Le valutazioni negative sono diffuse nei settori più colpiti dalla crisi, ossia servizi di alloggio (42,1%), ristorazione (31,9%), agenzie di viaggio e tour operator (35,8%), attività sportive, di intrattenimento e divertimento (32,2%) e attività creative e artistiche (31,6%).

A livello territoriale, la quota di imprese che attendono una diminuzione del fatturato è lievemente maggiore nelle regioni del Nord (Nord-est 24,6%, Nord-ovest 23,3%, Centro 22,1% e Mezzogiorno 20,4%).

Cig ancora la misura più utilizzata da imprese

Il ricorso alla Cassa integrazione guadagni (Cig) o ad analoghi strumenti di sostegno dal lato del costo del lavoro, quali il Fondo integrazione salariale (Fis), rappresenta ancora la misura più utilizzata dalle imprese per fronteggiare gli effetti dell’epidemia Covid-19 (41,8% delle unità). Il fatto che tale strumento risulti oggi utilizzato in misura meno massiccia rispetto allo scorso maggio, quando riguardava il 70% delle imprese, spiega l’istituto, è anche il riflesso del recupero dell’attività economica registrato nei mesi successivi al lockdown.

A fine novembre 2020, l’adozione di specifiche misure di gestione del personale a seguito dell’emergenza sanitaria riguarda oltre tre quarti delle imprese italiane con almeno 3 addetti (circa 754mila unità, che impiegano 11,1 dei 12,8 milioni di addetti complessivi dell’universo di riferimento); è una quota significativa ma inferiore a quella rilevata a maggio (che sfiorava il 90%).

Il restante 25% (248 mila imprese, con 1,7 milioni di addetti) non ha alterato le strategie di impiego dei lavoratori o ha trovato un nuovo assetto immediatamente dopo la fine del lockdown.

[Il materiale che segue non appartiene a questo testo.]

Relations of Homo sapiens OPALIN in curated interaction databases, through Pathway Commons

OPALIN interacts with AAAS (BioGRID) [PMID 33961781]; ABCB7 (BioGRID) [PMID 33961781]; ABCC2 (BioGRID) [PMID 33961781]; ACVR1 (BioGRID) [PMID 33961781]; ACVR1B (BioGRID) [PMID 33961781]; ACVR2A (BioGRID) [PMID 33961781]; ADGRE5 (BioGRID) [PMID 33961781]; AGPAT3 (BioGRID) [PMID 33961781]; AGPAT4 (BioGRID) [PMID 33961781]; AGPAT5 (BioGRID) [PMID 33961781]; AHCTF1 (BioGRID) [PMID 33961781]; AP1M2 (BioGRID) [PMID 33961781]; ARAF (BioGRID) [PMID 33961781]; ARFGEF1 (BioGRID) [PMID 33961781]; ARFGEF2 (BioGRID) [PMID 33961781]; ATM (BioGRID) [PMID 33961781]; ATP13A1 (BioGRID) [PMID 33961781]; ATP13A3 (BioGRID) [PMID 33961781]; ATP1A3 (BioGRID) [PMID 33961781]; ATP2A1 (BioGRID) [PMID 33961781]; ATP2B1 (BioGRID) [PMID 33961781]; ATP2B2 (BioGRID) [PMID 33961781]; ATP2B3 (BioGRID) [PMID 33961781]; ATP2B4 (BioGRID) [PMID 33961781]; ATP2C1 (BioGRID) [PMID 33961781].
OPALIN interacts with ATP6V1H (BioGRID) [PMID 33961781]; ATR (BioGRID) [PMID 33961781]; AXL (BioGRID) [PMID 33961781]; BMPR1A (BioGRID) [PMID 33961781]; BTAF1 (BioGRID) [PMID 33961781]; CALM1 (BioGRID) [PMID 15840729]; CALM2 (BioGRID) [PMID 15840729]; CALM3 (BioGRID) [PMID 15840729]; CAND2 (BioGRID) [PMID 33961781]; CHPT1 (BioGRID) [PMID 33961781]; CIP2A (BioGRID) [PMID 33961781]; CLN3 (BioGRID) [PMID 33961781]; CLN6 (BioGRID) [PMID 33961781]; CMTM6 (BioGRID) [PMID 33961781]; COX16 (BioGRID) [PMID 33961781]; CPNE7 (BioGRID) [PMID 33961781]; CRACR2A (BioGRID) [PMID 33961781]; CSE1L (BioGRID) [PMID 33961781]; CSNK1G2 (BioGRID) [PMID 33961781]; CYP2S1 (BioGRID) [PMID 33961781]; DDR1 (BioGRID) [PMID 33961781]; DERL2 (BioGRID) [PMID 33961781]; DIP2A (BioGRID) [PMID 33961781]; DOCK5 (BioGRID) [PMID 33961781]; DOLK (BioGRID) [PMID 33961781].
OPALIN interacts with DOP1B (BioGRID) [PMID 33961781]; DPY19L1 (BioGRID) [PMID 33961781]; DYM (BioGRID) [PMID 33961781]; ECPAS (BioGRID) [PMID 33961781]; EFR3A (BioGRID) [PMID 33961781]; EI24 (BioGRID) [PMID 33961781]; EPHA4 (IntAct) [PMID 31413325]; ERAP1 (BioGRID) [PMID 33961781]; ERBB2 (BioGRID) [PMID 33961781]; FAM171A2 (BioGRID) [PMID 33961781]; FANCD2 (BioGRID) [PMID 33961781]; FANCI (BioGRID) [PMID 33961781]; FASTKD1 (BioGRID) [PMID 33961781]; FDFT1 (BioGRID) [PMID 33961781]; FIRRM (BioGRID) [PMID 33961781]; FLVCR1 (BioGRID) [PMID 33961781]; FRMD5 (BioGRID) [PMID 33961781]; GCN1 (BioGRID) [PMID 33961781]; GHITM (BioGRID) [PMID 33961781]; GPAT3 (BioGRID) [PMID 33961781]; GPAT4 (BioGRID) [PMID 33961781]; GPR89A (BioGRID) [PMID 33961781]; GPR89B (BioGRID) [PMID 33961781]; GPRC5C (BioGRID) [PMID 33961781]; HACD2 (BioGRID) [PMID 33961781].
OPALIN interacts with HEATR1 (BioGRID) [PMID 33961781]; HEATR6 (BioGRID) [PMID 33961781]; HSPA1L (BioGRID) [PMID 33961781]; HSPA8 (BioGRID) [PMID 33961781]; INTS1 (BioGRID) [PMID 33961781]; INTS2 (BioGRID) [PMID 33961781]; INTS5 (BioGRID) [PMID 33961781]; INTS7 (BioGRID) [PMID 33961781]; INTS8 (BioGRID) [PMID 33961781]; IPO11 (BioGRID) [PMID 33961781]; IPO13 (BioGRID) [PMID 33961781]; IPO8 (BioGRID) [PMID 33961781]; JAK1 (BioGRID) [PMID 33961781]; KCNN4 (BioGRID) [PMID 33961781]; KDELR1 (BioGRID) [PMID 33961781]; KDELR2 (BioGRID) [PMID 33961781]; KDELR3 (BioGRID) [PMID 33961781]; KNTC1 (BioGRID) [PMID 33961781]; LEMD3 (BioGRID) [PMID 33961781]; LGALS3 (BioGRID) [PMID 33961781]; LPCAT4 (BioGRID) [PMID 33961781]; LTN1 (BioGRID) [PMID 33961781]; MAP3K21 (BioGRID) [PMID 33961781]; MBOAT7 (BioGRID) [PMID 33961781]; MDN1 (BioGRID) [PMID 33961781].
OPALIN interacts with MED16 (BioGRID) [PMID 33961781]; METTL13 (BioGRID) [PMID 33961781]; MGST1 (BioGRID) [PMID 33961781]; MICOS13 (BioGRID) [PMID 33961781]; MON2 (BioGRID) [PMID 33961781]; MPP7 (BioGRID) [PMID 33961781]; MROH1 (BioGRID) [PMID 33961781]; MT-ND5 (BioGRID) [PMID 33961781]; MTCH2 (BioGRID) [PMID 33961781]; MTOR (BioGRID) [PMID 33961781]; MYADM (BioGRID) [PMID 33961781]; MYO3B (BioGRID) [PMID 33961781]; NCAPD3 (BioGRID) [PMID 33961781]; NCAPG2 (BioGRID) [PMID 33961781]; NDC1 (BioGRID) [PMID 33961781]; NF1 (BioGRID) [PMID 33961781]; NIBAN2 (BioGRID) [PMID 33961781]; NUP205 (BioGRID) [PMID 33961781]; PDS5A (BioGRID) [PMID 33961781]; PDS5B (BioGRID) [PMID 33961781]; PI4KA (BioGRID) [PMID 33961781]; PIGG (BioGRID) [PMID 33961781]; PIGM (BioGRID) [PMID 33961781]; PIGN (BioGRID) [PMID 33961781]; PIP4P1 (BioGRID) [PMID 33961781].
OPALIN interacts with PKN3 (BioGRID) [PMID 33961781]; PLAA (BioGRID) [PMID 33961781]; PLCD3 (BioGRID) [PMID 33961781]; PLEKHH3 (BioGRID) [PMID 33961781]; PLEKHN1 (BioGRID) [PMID 33961781]; POM121 (BioGRID) [PMID 33961781]; POM121C (BioGRID) [PMID 33961781]; PRKCA (BioGRID) [PMID 33961781]; PRKCD (BioGRID) [PMID 33961781]; PRKD2 (BioGRID) [PMID 33961781]; PRKDC (BioGRID) [PMID 33961781]; PTPRD (BioGRID) [PMID 33961781]; PTPRF (BioGRID) [PMID 33961781]; RAB13 (BioGRID) [PMID 33961781]; RAB35 (BioGRID) [PMID 33961781]; RAB38 (BioGRID) [PMID 33961781]; RAF1 (BioGRID) [PMID 33961781]; RHBDF2 (BioGRID) [PMID 33961781]; RHOBTB3 (BioGRID) [PMID 33961781]; RNF213 (BioGRID) [PMID 33961781]; RPTOR (BioGRID) [PMID 33961781]; RTTN (BioGRID) [PMID 33961781]; RUSF1 (BioGRID) [PMID 33961781]; SAAL1 (BioGRID) [PMID 33961781]; SBF1 (BioGRID) [PMID 33961781].
OPALIN interacts with SEC61A2 (BioGRID) [PMID 33961781]; SGPL1 (BioGRID) [PMID 33961781]; SLC1A1 (BioGRID) [PMID 33961781]; SLC25A15 (BioGRID) [PMID 33961781]; SLC25A19 (BioGRID) [PMID 33961781]; SLC25A4 (BioGRID) [PMID 33961781]; SLC25A40 (BioGRID) [PMID 33961781]; SLC25A6 (BioGRID) [PMID 33961781]; SLC27A6 (BioGRID) [PMID 33961781]; SLC30A5 (BioGRID) [PMID 33961781]; SLC39A11 (BioGRID) [PMID 33961781]; SLC39A3 (BioGRID) [PMID 33961781]; SLC4A2 (BioGRID) [PMID 33961781]; SLC4A7 (BioGRID) [PMID 33961781]; SLC7A2 (BioGRID) [PMID 33961781]; SLC7A3 (BioGRID) [PMID 33961781]; SLFN5 (BioGRID) [PMID 33961781]; SMAD5 (BioGRID) [PMID 33961781]; SMPD4 (BioGRID) [PMID 33961781]; SPNS1 (BioGRID) [PMID 33961781]; ST3GAL2 (BioGRID) [PMID 33961781]; SURF4 (BioGRID) [PMID 33961781]; TAF6L (BioGRID) [PMID 33961781]; TAP1 (BioGRID) [PMID 33961781]; TARBP1 (BioGRID) [PMID 33961781].
OPALIN interacts with TBRG4 (BioGRID) [PMID 33961781]; TELO2 (BioGRID) [PMID 33961781]; TFB2M (BioGRID) [PMID 33961781]; THADA (BioGRID) [PMID 33961781]; TMCO1 (BioGRID) [PMID 33961781]; TMEM161A (BioGRID) [PMID 33961781]; TMEM39B (BioGRID) [PMID 33961781]; TMTC4 (BioGRID) [PMID 33961781]; TNPO2 (BioGRID) [PMID 33961781]; TNPO3 (BioGRID) [PMID 33961781]; TRIP13 (BioGRID) [PMID 33961781]; TRPV2 (IntAct) [PMID 29719613]; TSC2 (BioGRID) [PMID 33961781]; TTC27 (BioGRID) [PMID 33961781]; TUBA1A (BioGRID) [PMID 33961781]; TUBA1B (BioGRID) [PMID 33961781]; TUBB8 (BioGRID) [PMID 33961781]; TUBGCP4 (BioGRID) [PMID 33961781]; UBE3C (BioGRID) [PMID 33961781]; UCK2 (BioGRID) [PMID 33961781]; UNC93B1 (BioGRID) [PMID 33961781]; URB2 (BioGRID) [PMID 33961781]; USP1 (BioGRID) [PMID 33961781]; USP12 (BioGRID) [PMID 33961781]; USP46 (BioGRID) [PMID 33961781].
OPALIN interacts with UTP20 (BioGRID) [PMID 33961781]; VAMP7 (BioGRID) [PMID 33961781]; VPS50 (BioGRID) [PMID 33961781]; VPS51 (BioGRID) [PMID 33961781]; WDFY3 (BioGRID) [PMID 33961781]; WDR48 (BioGRID) [PMID 33961781]; WFS1 (BioGRID) [PMID 33961781]; XPO4 (BioGRID) [PMID 33961781]; XPO5 (BioGRID) [PMID 33961781]; XPO6 (BioGRID) [PMID 33961781]; XPO7 (BioGRID) [PMID 33961781]; YES1 (BioGRID) [PMID 33961781]; ZNG1C (BioGRID) [PMID 33961781].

Questo insieme è composto prevalentemente da unità di piccola o piccolissima dimensione (meno di 50 addetti) che operano soprattutto nei comparti delle costruzioni e del commercio, e in alcuni settori industriali, quali prodotti petroliferi, altri mezzi di trasporto e filiera del legno-mobili.

Raddoppiate le imprese che vendono sul web

La vendita di beni o servizi mediante proprio sito web (e-commerce), adottata prima della crisi Covid dal 9,2% delle imprese italiane con 3 addetti e oltre (circa 90 mila imprese), è quasi raddoppiata e riguarda attualmente il 17,4% delle stesse. Si stima quindi che circa 170 mila imprese dispongano attualmente di siti web per l’e-commerce.

L’Istat sottolinea come tuttavia l’utilizzo di canali di vendita online da parte delle imprese, sebbene in forte sviluppo, resti “piuttosto limitato a causa di alcuni fattori strutturali“. In primo luogo, spiega, la maggioranza delle imprese non vende i suoi prodotti o servizi ai consumatori finali ma piuttosto ad altre imprese e quindi non trova utile esporre il catalogo prodotti su un sito web, proprio o di intermediari. In secondo luogo, la rete del commercio al dettaglio tradizionale presenta un radicamento nel sistema economico che deriva anche dalla propensione della clientela all’interazione diretta con il venditore.